Article by Tristian Goik.
Why do people get together? Is it to find solace? Is it to talk about the return of “Community?” Or is it so they can bum a cigarette? We may never know the answer to these important questions, but I thought about it while attending the opening cocktail reception of The Productive.
The idea behind this exposed brick and hardwood floor loft would be that certain people need a space to work; one that they cannot find in their less than perfect homes or offices. It is hard to animate when you have a roommate with noisy lovers or an overly concerned mother invading your ‘space.’ It is also hard to animate if your job’s computer has evil monitoring software or renders out peculiar codecs that choke up on other people’s laptops. But you might find it easier to animate at a nice row of desks, working together on art in separate ways.

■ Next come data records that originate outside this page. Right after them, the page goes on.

34. Formation of 1-Octadeca-Trienoylglycerophosphocholine, Sn1-Lpc (18:3, Delta 9, 12, 15) by Phospholipase A2 (PCHOLN183_HSPLA2), EC 3.1.1.4
   Water + Phosphatidylcholine -> R Total 2 Position + Proton + 1-Octadeca-Trienoylglycerophosphocholine, Sn1-Lpc (18:3, Delta 9, 12, 15)  (cytosol)

35. Formation of 1-Octadeca-Trienoylglycerophosphocholine, Sn1-Lpc (18:3, Delta 6, 9, 12) by Phospholipase A2 (PCHOLN1836_HSPLA2), EC 3.1.1.4
   Water + Phosphatidylcholine -> R Total 2 Position + Proton + 1-Octadeca-Trienoylglycerophosphocholine, Sn1-Lpc (18:3, Delta 6, 9, 12)  (cytosol)

36. Formation of 1-NoNADecanoylglycerophosphocholine, Sn1-Lpc (19:0) by Phospholipase A2 (PCHOLN19_HSPLA2), EC 3.1.1.4
   Water + Phosphatidylcholine -> R Total 2 Position + Proton + 1-Nonadecanoylglycerophosphocholine, Sn1-Lpc (19:0)  (cytosol)

37. Formation of 1-Eicosenoylglycerophosphocholine (Delta 11) , Sn1-Lpc (20:1) by Phospholipase A2 (PCHOLN201_HSPLA2), EC 3.1.1.4
   Water + Phosphatidylcholine -> R Total 2 Position + Proton + 1-Eicosenoylglycerophosphocholine (Delta 11) ,Sn1-Lpc (20:1)  (cytosol)

38. Formation of 1-Dihomo-Linolenoylglycerophosphocholine (20:3, Delta 8, 11, 14), Lysopc A C20:3 by Phospholipase A2 (PCHOLN203_HSPLA2), EC 3.1.1.4
   Water + Phosphatidylcholine -> R Total 2 Position + Proton + 1-Dihomo-Linolenoylglycerophosphocholine (20:3, Delta 8, 11, 14), Lysopc A C20:3  (cytosol)

39. Formation of 1-Eicosatetraenoylglycerophosphocholine (Delta 8, 11, 14, 17), Sn1-Lpc (20:4) by Phospholipase A2 (PCHOLN204_HSPLA2), EC 3.1.1.4
   Water + Phosphatidylcholine -> R Total 2 Position + Proton + 1-Eicosatetraenoylglycerophosphocholine (Delta 8, 11, 14, 17), Sn1-Lpc (20:4)  (cytosol)

40. Formation of 1-Eicosapentenoylglycerophosphocholine (Delta 5, 8, 11, 14, 17), Sn1-Lpc (20:5) by Phospholipase A2 (PCHOLN205_HSPLA2), EC 3.1.1.4
   Water + Phosphatidylcholine -> R Total 2 Position + Proton + 1-Eicosapentenoylglycerophosphocholine (Delta 5, 8, 11, 14, 17), Sn1-Lpc (20:5)  (cytosol)

41. Formation of 1-Docosatetraenoylglycerophosphocholine (Delta 7, 10, 13, 16), Sn1-Lpc (22:4) by Phospholipase A2 (PCHOLN224_HSPLA2), EC 3.1.1.4
   Water + Phosphatidylcholine -> R Total 2 Position + Proton + 1-Docosatetraenoylglycerophosphocholine (Delta 7, 10, 13, 16), Sn1-Lpc (22:4)  (cytosol)

42. Formation of 1-Docosapentenoylglycerophosphocholine (Delta 7, 10, 13, 16, 19), Sn1-Lpc (22:5)-W3 by Phospholipase A2 (PCHOLN225_HSPLA2), EC 3.1.1.4
   Water + Phosphatidylcholine -> R Total 2 Position + Proton + 1-Docosapentenoylglycerophosphocholine (Delta 7, 10, 13, 16, 19), Sn1-Lpc (22:5)-W3  (cytosol)

43. Formation of 1-Docosapentenoylglycerophosphocholine (Delta 4, 7, 10, 13, 16), Sn1-Lpc (22:5)-W6 by Phospholipase A2 (PCHOLN2254_HSPLA2), EC 3.1.1.4
   Water + Phosphatidylcholine -> R Total 2 Position + Proton + 1-Docosapentenoylglycerophosphocholine (Delta 4, 7, 10, 13, 16), Sn1-Lpc (22:5)-W6  (cytosol)

44. Formation of 1-Docosahexenoylglycerophosphocholine (Delta 4, 7, 10, 13, 16, 19), Sn1-Lpc (22:6) by Phospholipase A2 (PCHOLN226_HSPLA2), EC 3.1.1.4
   Water + Phosphatidylcholine -> R Total 2 Position + Proton + 1-Docosahexenoylglycerophosphocholine (Delta 4, 7, 10, 13, 16, 19), Sn1-Lpc (22:6)  (cytosol)

45. Formation of 1-Lignocericylglycerophosphocholine (24:0), Lysopc A C24 by Phospholipase A2 (PCHOLN24_HSPLA2), EC 3.1.1.4
   Water + Phosphatidylcholine -> R Total 2 Position + Proton + 1-Lignocericylglycerophosphocholine (24:0), Lysopc A C24  (cytosol)

46. Formation of Lysopc A C26:1 (Delta 5) by Phospholipase A2 (PCHOLN261_HSPLA2), EC 3.1.1.4
   Water + Phosphatidylcholine -> R Total 2 Position + Proton + Lysopc A C26:1 (Delta 5)  (cytosol)

47. Formation of Lysopc A C28:0 by Phospholipase A2 (PCHOLN28_HSPLA2), EC 3.1.1.4
   Water + Phosphatidylcholine -> R Total 2 Position + Proton + Lysopc A C28:0  (cytosol)

48. Formation of Lysopc A C28:1 (Delta 5) by Phospholipase A2 (PCHOLN281_HSPLA2), EC 3.1.1.4
   Water + Phosphatidylcholine -> R Total 2 Position + Proton + Lysopc A C28:1 (Delta 5)  (cytosol)

49. Formation of 1-Oleoylglycerophosphocholine (Delta 9) by Phospholipase A2 (PCHOLOLE_HSPLA2), EC 3.1.1.4
   Water + Phosphatidylcholine -> R Total 2 Position + Proton + 1-Oleoylglycerophosphocholine (Delta 9)  (cytosol)

50. Formation of 1-Palmitoylglycerophosphocholine by Phospholipase A2 (PCHOLPALM_HSPLA2), EC 3.1.1.4
   Water + Phosphatidylcholine -> R Total 2 Position + Proton + 1-Palmitoylglycerophosphocholine  (cytosol)

51. Formation of 1-Palmitoleoylglycerophosphocholine (Delta 9) by Phospholipase A2 (PCHOLPALME_HSPLA2), EC 3.1.1.4
   Water + Phosphatidylcholine -> R Total 2 Position + Proton + 1-Palmitoleoylglycerophosphocholine (Delta 9)  (cytosol)

52. Formation of 1-Stearoylglycerophosphocholine by Phospholipase A2 (PCHOLSTE_HSPLA2), EC 3.1.1.4
   Water + Phosphatidylcholine -> R Total 2 Position + Proton + 1-Stearoylglycerophosphocholine  (cytosol)

53. Phospholipase A2 (PLA2_2), EC 3.1.1.4
   Water + Phosphatidylcholine -> R Total 2 Position + Proton + 1-Acyl-Sn-Glycero-3-Phosphocholine  (cytosol)

54. Phosphatidylserine Synthase Homo Sapiens (PSSA1_hs), EC 2.7.8.8
   Phosphatidylcholine + L-Serine <-> Choline + Phosphatidylserine  (cytosol)

55. Psdm_Hsc (PSDm_hsc), EC 3.2.1.18
   Proton + Phosphatidylserine -> Carbon Dioxide + Phosphatidylethanolamine  (cytosol)

56. Formation of 1-Eicosatrienoylglycerophosphoethanolamine (Delta 11, 14, 17), Lpe (20:3) by Phospholipase A2 (PE203_HSPLA2), EC 3.1.1.4
   Water + Phosphatidylethanolamine -> R Total 2 Position + Proton + 1-Eicosatrienoylglycerophosphoethanolamine (Delta 11, 14, 17), Lpe (20:3)  (cytosol)

57. Formation of 1-Docosatetraenoyglycerophosphoethanolamine (22:4, Delta 7, 10, 13, 16) by Phospholipase A2 (PE224_HSPLA2), EC 3.1.1.4
   Water + Phosphatidylethanolamine -> R Total 2 Position + Proton + 1-Docosatetraenoyglycerophosphoethanolamine (22:4, Delta 7, 10, 13, 16)  (cytosol)

58. Formation of 1-Docosahexenoylglyceroethanolamine (Delta 4, 7, 10, 13, 16, 19), Lpe (22:6) by Phospholipase A2 (PE226_HSPLA2), EC 3.1.1.4
   Water + Phosphatidylethanolamine -> R Total 2 Position + Proton + 1-Docosahexenoylglyceroethanolamine (Delta 4, 7, 10, 13, 16, 19), Lpe (22:6)  (cytosol)

59. Formation of 2-Linoleoylglycerophosphoethanolamine by Phospholipase A2 (PE2LINL_HSPLA2), EC 3.1.1.4
   Water + Phosphatidylethanolamine -> R Total 2 Position + Proton + 2-Linoleoylglycerophosphoethanolamine  (cytosol)

60. Formation of 1-Arachidonoyl-Sn-Glycero-3-Phosphoethanolamine by Phospholipase A2 (PEAR_HSPLA2), EC 3.1.1.4
   Water + Phosphatidylethanolamine -> R Total 2 Position + Proton + 1-Arachidonoyl-Sn-Glycero-3-Phosphoethanolamine  (cytosol)

61. Formation of 1-Didecanoylglycerophosphoethanolamine (C12:0 Pe) by Phospholipase A2 (PEDH12_HSPLA2), EC 3.1.1.4
   Water + Phosphatidylethanolamine -> R Total 2 Position + Proton + 1-Didecanoylglycerophosphoethanolamine (C12:0 Pe)  (cytosol)

62. Formation of 1-Tridecanoylglycerophosphoethanolamine (C13:0 Pe) by Phospholipase A2 (PEDH13_HSPLA2), EC 3.1.1.4
   Water + Phosphatidylethanolamine -> R Total 2 Position + Proton + 1-Tridecanoylglycerophosphoethanolamine (C13:0 Pe)  (cytosol)

63. Formation of 1-Myristoylglycerophosphoethanolamine (C14:0 Pe) by Phospholipase A2 (PEDH14_HSPLA2), EC 3.1.1.4
   Water + Phosphatidylethanolamine -> R Total 2 Position + Proton + 1-Myristoylglycerophosphoethanolamine (C14:0 Pe)  (cytosol)

64. Formation of 1-Pentadecanoylglycerophosphoethanolamine (C15:0 Pe) by Phospholipase A2 (PEDH15_HSPLA2), EC 3.1.1.4
   Water + Phosphatidylethanolamine -> R Total 2 Position + Proton + 1-Pentadecanoylglycerophosphoethanolamine (C15:0 Pe)  (cytosol)

65. Formation of 1-Hexadecenoylglycerophosphoethanolamine (C16:1 Pe, Delta 9) by Phospholipase A2 (PEDH161_HSPLA2), EC 3.1.1.4
   Water + Phosphatidylethanolamine -> R Total 2 Position + Proton + 1-Hexadecenoylglycerophosphoethanolamine (C16:1 Pe, Delta 9)  (cytosol)

66. Formation of 1-Heptadecanoylglycerophosphoethanolamine (C17:0 Pe) by Phospholipase A2 (PEDH17_HSPLA2), EC 3.1.1.4
   Water + Phosphatidylethanolamine -> R Total 2 Position + Proton + 1-Heptadecanoylglycerophosphoethanolamine (C17:0 Pe)  (cytosol)

67. Formation of 1-Dihomo-Linolenoylglycerophosphoethanolamine (20:3, Delta 8, 11, 14) by Phospholipase A2 (PEDH203_HSPLA2), EC 3.1.1.4
   Water + Phosphatidylethanolamine -> R Total 2 Position + Proton + 1-Dihomo-Linolenoylglycerophosphoethanolamine (20:3, Delta 8, 11, 14)  (cytosol)

68. Formation of 1-Linoleoylglycerophosphoethanolamine (Delta 9, 12) by Phospholipase A2 (PELINL_HSPLA2), EC 3.1.1.4
   Water + Phosphatidylethanolamine -> R Total 2 Position + Proton + 1-Linoleoylglycerophosphoethanolamine (Delta 9,12)  (cytosol)

69. Formation of 1-Oleoylglycerophosphoethanolamine (Delta 9) by Phospholipase A2 (PEOLE_HSPLA2), EC 3.1.1.4
   Water + Phosphatidylethanolamine -> R Total 2 Position + Proton + 1-Oleoylglycerophosphoethanolamine (Delta 9)  (cytosol)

The Productive offers a range of membership plans, ranging from short to long-term commitments, from $130-$270. You will need references. If you do secure a computer, you will find the standard helpful array of graphic software, along with a scanner, conference room, printer, and tea. At the opening last Thursday, I sipped a Cucumber Collins and chatted with The Singing CPA, who reminded me that any membership would obviously be an expense you can write off.
Milling around The Productive, which was nicely decorated with Christmas lights, a jazz band, and giant glass tubes of veggie-fruit-alcohol, I tried to imagine myself working there. With alcohol supported drishti, I cloned out the crowd of my friends and cute new acquaintances and added in a row of studious animators. The biggest change I could see it would have on my work would be that it would expose me to outside criticism, which is always a plus even if it irritates the hell out of me. There isn’t much for me to say about The Productive because the intrinsic value of the space should be fairly obvious, and it only begs you to examine your own life to see if your art could benefit from a change in space.
Susan Godfrey is the godmother of The Productive, and many people at the party seemed genuinely proud of her accomplishments. Her opening reception brought together not just animators, but illustrators, photographers, voice actors and programmers. Imagine what they could accomplish sharing the same table.